When I was a child, I studied at a neighborhood school called Sabor de Mel. The school was painted all yellow, the uniform was yellow, it had a small but tree-filled courtyard where the light poured in. The hallways were always scattered with toys, and there was a little canteen that sold sweets and savory snacks. The students always arrived well-dressed, carrying a colorful backpack and a lunchbox featuring some superhero. We all wore the same uniform, which everyone had to buy at the same store: the same shirt, same shorts, same socks, same sneakers. And I loved the idea of going to school. I was only nine years old and delighted in seeing friends, playing, laughing. A genuine joy arose in me whenever I thought about school.
Until one day, a little classmate called me a monkey.

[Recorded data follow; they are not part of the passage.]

# smc-6 (Structural maintenance of chromosomes protein 6 homolog smc-6)

Organism: Caenorhabditis elegans
Source: TransmiR v3, ChIP-seq

Level 1: binding at a predicted promoter (12):
- cel-mir-1832a
- cel-mir-51
- cel-mir-52
- cel-mir-56
- cel-mir-54
- cel-mir-356a
- cel-mir-4813
- cel-mir-4929
- cel-mir-58a
- cel-mir-55
- cel-mir-249
- cel-mir-239a

Level 2: binding at a promoter supported by high-throughput data (2):
- cel-mir-2215
- cel-mir-59
Targets supported by HITS-CLIP, continued:
SNAPC1, SNAPC3, SND1, SNF8, SNRNP48, SNRNP70, SNRPB2, SNRPF, SNTG1, SNX12, SNX13, SNX14, SNX19, SNX2, SNX24, SNX27, SNX30, SNX4, SNX6, SOAT1, SOBP, SOCS2, SOCS4, SOCS7, SOD1,
SORBS1, SORBS2, SORCS1, SORL1, SORT1, SOS1, SOS2, SOSTDC1, SOWAHA, SOWAHC, SOX10, SOX11, SOX2, SP140, SP3, SPAG7, SPAG9, SPART, SPAST, SPATA13, SPATA2, SPCS1, SPEF2, SPG21, SPHK1,
SPIDR, SPINDOC, SPIRE1, SPOCK1, SPOCK3, SPOP, SPOPL, SPRED1, SPRING1, SPRY2, SPRY4, SPRYD3, SPTLC3, SPTSSA, SPTSSB, SQLE, SRD5A1, SREBF2, SREK1, SRF, SRFBP1, SRGAP1, SRGAP2, SRGAP2C, SRGAP3,
SRGN, SRM, SRP14, SRP19, SRP54, SRP72, SRPK2, SRPRA, SRPRB, SRSF1, SRSF11, SRSF12, SRSF5, SRSF9, SS18L1, SS18L2, SSBP1, SSBP3, SSR3, ST18, ST3GAL1, ST3GAL4, ST6GAL2, ST6GALNAC6-1, ST7,
ST7L, ST8SIA2, ST8SIA4, STAC2, STAG1, STAM, STAM2, STAR, STARD3, STAT4, STAT5B, STAU2, STC2, STEEP1, STIL, STIP1, STK10, STK17B, STK24, STK26, STK38L, STOML1, STON2, STOX1, STRAP,
STRN, STT3A, STX12, STX17, STX7, STXBP3, STXBP5L, STXBP6, STYK1, STYX, SUB1, SUCLA2, SUDS3, SUGP2, SUGT1, SULT1B1, SULT4A1, SUMO1, SUN1, SUPT6H, SUPT7L, SURF4, SUSD6, SUV39H2, SUZ12,
SV2A, SV2B, SVEP1, SVIL, SVOP, SWAP70, SYAP1, SYCP2, SYF2, SYN2, SYNDIG1, SYNE1, SYNE2, SYNJ1, SYNJ2, SYNJ2BP, SYNPO, SYNPO2, SYNPR, SYNRG, SYP, SYT13, SYT14, SYT16, SYT2,
SYT4, SYTL5, TAB3, TACC1, TACC2, TAF10, TAF13, TAF15, TAF1B, TAF4B, TAF6L, TARBP1, TARDBP, TARS2, TARS3, TASL, TASOR, TASP1, TBC1D15, TBC1D17, TBC1D19, TBC1D22B, TBC1D23, TBC1D25, TBC1D4,
TBC1D8B, TBC1D9, TBCB, TBCCD1, TBCEL, TBCK, TBL1X, TBXAS1, TC2N, TCEA1, TCEAL1, TCEAL7, TCEAL9, TCERG1, TCF12, TCF7L2, TCIRG1, TCP1, TDP2, TEAD1, TEAD3, TEC, TEFM, TENM2, TENM3,
TENT2, TENT4A, TES, TESK2, TET1, TEX10, TEX2, TEX30, TFAM, TFDP2, TFE3, TFPI2, TFRC, TGDS, TGFB2, TGFBR1, THAP10, THAP2, THAP4, THBS1, THBS2, THNSL2, THOC2, THOC5, THRB,
THSD4, THUMPD1, THUMPD3, TIA1, TIAM2, TICRR, TIFA, TIGD2, TIMCC, TIMM22, TIMMDC1, TIMP1, TIMP3, TIPARP, TIPIN, TJP1, TLCD3A, TLCD4, TLCD5, TLE4, TLL2, TLN2, TLR3, TM2D2, TM4SF18,
TM9SF2, TM9SF4, TMA7, TMBIM1, TMBIM4, TMC4, TMC7, TMCC1, TMCC3, TMCO1, TMCO6, TMED2, TMED5, TMED7-TICAM2, TMED8, TMEFF1, TMEFF2, TMEM101, TMEM108, TMEM117, TMEM121, TMEM121B, TMEM126A, TMEM127, TMEM128,
TMEM131, TMEM131L, TMEM132B, TMEM144, TMEM151B, TMEM154, TMEM161B, TMEM167B, TMEM170A, TMEM178B, TMEM179B, TMEM184B, TMEM185A, TMEM185B, TMEM196, TMEM218, TMEM231, TMEM248, TMEM263, TMEM33, TMEM41B, TMEM45A, TMEM47, TMEM50A, TMEM59,
TMEM65, TMEM87A, TMEM87B, TMEM8B, TMEM97, TMOD1, TMOD2, TMOD3, TMTC1, TMTC2, TMX1, TMX2, TMX2-CTNND1, TMX4, TNFRSF1A, TNFSF15, TNFSF9, TNIK, TNKS2, TNPO1, TNR, TNRC6C, TNS1, TNS3, TNXB,
TOB1, TOGARAM1, TOM1, TOM1L2, TOMM20, TOP2A, TOP2B, TOPBP1, TOPORS, TOR1AIP1, TOR1B, TOX4, TP53BP1, TP53BP2, TP53INP2, TP53RK, TPP2, TPR, TPRG1L, TPST2, TPTEP2-CSNK1E, TRAF3, TRAK2, TRAM1L1, TRAM2,
TRAPPC10, TRAPPC11, TRAPPC3, TRAPPC8, TRAPPC9, TRDN, TRHDE, TRIL, TRIM2, TRIM23, TRIM36, TRIM37, TRIM44, TRIM56, TRIM59-IFT80, TRIM62, TRIM9, TRIO, TRIP11, TRIP12, TRIP6, TRIR, TRMT13, TRMT1L, TRMT2A,
TRNAU1AP, TRPC1, TRPC4AP, TRPM3, TRRAP, TRUB1, TSC1, TSC2, TSC22D1, TSC22D2, TSHZ1, TSLIG2, TSLIG3A, TSNAX, TSPAN13, TSPAN2, TSPYL1, TSPYL4, TTBK2, TTC1, TTC13, TTC14, TTC28, TTC3, TTC39A,
TTC39B, TTC9, TTF2, TTLL5, TTLL7, TTN, TUBB, TUBD1, TUBE1, TUBGCP3, TUBGCP4, TUBGCP5, TUG1, TUSC1, TUT4, TUT7, TVP23B, TWSG1, TXLNG, TXNDC11, TXNDC12, TXNDC15, TXNRD3, TYW1, TYW3,
U2AF2, U2SURP, UACA, UAP1, UAP1L1, UBA1, UBA2, UBA6, UBAP1, UBAP2L, UBE2A, UBE2B, UBE2D1, UBE2E2, UBE2F, UBE2G2, UBE2H, UBE2J1, UBE2K, UBE2Q1, UBE2Q2, UBE2QL1, UBE2R2, UBE2T, UBE2Z,
UBE3C, UBE4B, UBFD1, UBL3, UBL5, UBL7, UBLCP1, UBN1, UBP1, UBQLN1, UBQLN2, UBR1, UBR2, UBR3, UBR5, UBTD2, UBXN2B, UBXN4, UCHL1, UCK2, UFL1, UFM1, UGDH, UGGT1, UGP2,
UMPS, UNC13A, UNC13C, UNC50, UNC5A, UNC5D, UNC80, UNG, UPF1, UPF2, UPF3B, UPP2, UQCRB, UQCRFS1, URB2, USF3, USO1, USP1, USP11, USP14, USP16, USP2, USP21, USP22, USP24,
USP25, USP27X, USP31, USP32, USP36, USP38, USP42, USP45, USP46, USP47, USP48, USP53, USP54, USP6NL, USP9X, USP9Y, USPL1, UTP20, UTP6, UTRN, UTY, UVRAG, VAMP1, VAMP4, VAMP7,
VANGL1, VAPA, VASH2, VAT1L, VAV2, VAV3, VCAN, VCPKMT, VDAC3, VEGFA, VEGFC, VEZF1, VIP, VIRMA, VLDLR, VMA21, VMP1, VPS13A, VPS13B, VPS13D, VPS16, VPS26A, VPS26B, VPS28, VPS29,
VPS33A, VPS36, VPS37A, VPS39, VPS41, VPS4B, VPS50, VPS53, VPS8, VRK2, VSIG10, VSTM2A, VTI1A, VWA5A, VWA8, VWC2L, VWF, WAC, WARS1, WASF1, WASF2, WASHC5, WASL, WBP1L, WBP4,
WDFY2, WDFY3, WDR17, WDR19, WDR26, WDR3, WDR33, WDR35, WDR36, WDR47, WDR5, WDR6, WDR7, WDR70, WDR75, WDR90, WEE1, WIPI1, WLS, WNK3, WNT2B, WNT5A, WRN, WRNIP1, WTAP,
WWP1, WWP2, WWTR1, XAB2, XK, XKR4, XPNPEP3, XPO5, XPO6, XPR1, XRCC5, XRCC6, XRN1, XRN2, XYLT2, YAF2, YAP1, YARS1, YBX1, YBX3, YEATS4, YES1, YIPF3, YIPF5, YIPF6,
YME1L1, YPEL2, YPEL5, YTHDC1, YTHDC2, YTHDF2, YWHAB, YWHAE, YWHAQ, YY2, ZBED1, ZBED8L, ZBTB14, ZBTB16, ZBTB2, ZBTB21, ZBTB24, ZBTB26, ZBTB34, ZBTB37, ZBTB38, ZBTB4, ZBTB43, ZBTB8A, ZC2HC1A,
ZC3H11A, ZC3H13, ZC3H15, ZC3H4, ZC3H6, ZC3H7A, ZC3HAV1, ZCCHC10, ZCCHC24, ZCCHC3, ZCCHC4, ZCCHC8, ZCRB1, ZDBF2, ZDHHC13, ZDHHC14, ZDHHC17, ZDHHC2, ZDHHC21, ZDHHC3, ZDHHC4, ZDHHC6, ZEB2, ZFAND3, ZFAND6,
ZFC3H1, ZFP91, ZFP92, ZFR, ZFTA, ZFY, ZFYVE16, ZFYVE21, ZFYVE26, ZFYVE28, ZHX1-C8orf76, ZHX2, ZIC5, ZKSCAN2, ZMAT2, ZMIZ1, ZMIZ2, ZMYM1, ZMYM2, ZMYM4, ZMYM6, ZMYND11, ZNF100, ZNF106, ZNF12,
ZNF133, ZNF148, ZNF181, ZNF207, ZNF226, ZNF227, ZNF236, ZNF25, ZNF257, ZNF26, ZNF264, ZNF266, ZNF275, ZNF277, ZNF280B, ZNF280D, ZNF281, ZNF283, ZNF286A, ZNF287, ZNF304, ZNF317, ZNF320, ZNF326, ZNF331,
ZNF354C, ZNF382, ZNF385B, ZNF431, ZNF45, ZNF462, ZNF480, ZNF496, ZNF512, ZNF512B, ZNF518B, ZNF521, ZNF527, ZNF536, ZNF567, ZNF584, ZNF585A, ZNF585B, ZNF587, ZNF587B, ZNF597, ZNF607, ZNF608, ZNF609, ZNF618,
ZNF639, ZNF646, ZNF652, ZNF654, ZNF655, ZNF662, ZNF687, ZNF704, ZNF710, ZNF711, ZNF737, ZNF738, ZNF763, ZNF773, ZNF780A, ZNF786, ZNF791, ZNF799, ZNF816, ZNF830, ZNF84, ZNF845, ZNF853, ZNF883, ZNG1A,
ZNHIT6, ZNRF1, ZPR1, ZRANB2, ZRSR2, ZSWIM8, ZUP1, ZW10, ZXDA, ZZEF1, ZZZ3

Targets supported by HITS-CLIP, Luciferase Reporter Assay (1):
NOTCH1

Targets supported by HITS-CLIP, Luciferase Reporter Assay, Microarrays, PAR-CLIP (1):
ATG12

Targets supported by HITS-CLIP, Luciferase Reporter Assay, Microarrays, PAR-CLIP, qCLASH (1):
GNAI2

Targets supported by HITS-CLIP, Luciferase Reporter Assay, PAR-CLIP (3):
- BCL9 (BCL9 transcription coactivator)
- ATG2B (autophagy related 2B)
- SNAI1 (snail family transcriptional repressor 1)

Targets supported by HITS-CLIP, Microarrays (45):
ABCG2, AK4, AMOTL2, AP3S1, ASB2, BAALC, BEX1, BNIP3, CCNF, CD99, EDNRB, ENPP2, EPHA5, FCRLB, FGFBP3, GALNT7, GMPR, GPRIN3, HDAC9, HMCN1, IL1RAPL1, LHX1, LIPG, LPCAT2, NEDD4,
NT5E, PBRM1, PDK1, PEG10, PRRX1, PRUNE2, PXK, REEP3, RGS17, RPS6KA2, SEC23A, SLC35C1, SLC6A15, STOX2, SYNGR3, SYT11, TBPL1, TMEM170B, UGT8, VGF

At first, I didn’t understand, but I felt the malice in her words—and that moment never left my mind. The way she laughed, how she pointed at me, and how the other kids laughed too. And when I later opened a book and saw the picture of a monkey, I realized I was not one—but the saddest part was this: there were no monkeys as students in that school. From then on, I no longer felt like I belonged in that space, and for a long time, I didn’t feel worthy of being there at all.
That wound cut through me and stayed with me throughout my childhood. And though it took me a while to understand that my classmate only wanted to call me ugly, I did feel ugly. But I didn’t feel ugly only at school—I felt ugly in the world.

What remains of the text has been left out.